[Records excerpted from a collection]
---------------

# Mycolic acid biosynthesis - Mycetocola zhujimingii
KEGG pathway myl00074
Organism: Mycetocola zhujimingii (Prokaryotes > Bacteria > Actinomycetota > Mycetocola)
Class: Metabolism > Lipid metabolism

Reactions:
- Acetyl-CoA => Malonyl-CoA. ATP + Acetyl-CoA + HCO3- <=> ADP + Orthophosphate + Malonyl-CoA (R00742, EC 6.4.1.2). Catalysed by acetyl-CoA/propionyl-CoA/long-chain acyl-CoA carboxylase, biotin carboxylase, biotin carboxyl carrier protein: C3E77_03490.
- Malonyl-CoA + Acyl-carrier protein => Malonyl-[acyl-carrier protein]. Malonyl-CoA + Acyl-carrier protein <=> CoA + Malonyl-[acyl-carrier protein] (R01626, EC 2.3.1.39). Catalysed by [acyl-carrier-protein] S-malonyltransferase: C3E77_07860.
- Very-long-chain acyl-CoA => Very-long-chain alpha-carboxyacyl-CoA. ATP + Very-long-chain acyl-CoA + HCO3- <=> ADP + Orthophosphate + Very-long-chain alpha-carboxyacyl-CoA (R13256, EC 6.4.1.-). Catalysed by acetyl-CoA/propionyl-CoA/long-chain acyl-CoA carboxylase, biotin carboxylase, biotin carboxyl carrier protein: C3E77_03490; propionyl-CoA/long-chain acyl-CoA carboxylase carboxyl transferase subunit: C3E77_03525.
- Apo-[acyl-carrier protein] => Acyl-carrier protein. CoA + Apo-[acyl-carrier protein] <=> Adenosine 3',5'-bisphosphate + Acyl-carrier protein (R01625, EC 2.7.8.7). Catalysed by holo-[acyl-carrier protein] synthase: C3E77_11385.

Other genes on the map:
- C3E77_07870: acyl carrier protein [K02078]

---------------

**Description of the task:** Among the records, find every line holding the word "carboxylase" and copy it.

**Answer to this task:**
- Acetyl-CoA => Malonyl-CoA. ATP + Acetyl-CoA + HCO3- <=> ADP + Orthophosphate + Malonyl-CoA (R00742, EC 6.4.1.2). Catalysed by acetyl-CoA/propionyl-CoA/long-chain acyl-CoA carboxylase, biotin carboxylase, biotin carboxyl carrier protein: C3E77_03490.
- Very-long-chain acyl-CoA => Very-long-chain alpha-carboxyacyl-CoA. ATP + Very-long-chain acyl-CoA + HCO3- <=> ADP + Orthophosphate + Very-long-chain alpha-carboxyacyl-CoA (R13256, EC 6.4.1.-). Catalysed by acetyl-CoA/propionyl-CoA/long-chain acyl-CoA carboxylase, biotin carboxylase, biotin carboxyl carrier protein: C3E77_03490; propionyl-CoA/long-chain acyl-CoA carboxylase carboxyl transferase subunit: C3E77_03525.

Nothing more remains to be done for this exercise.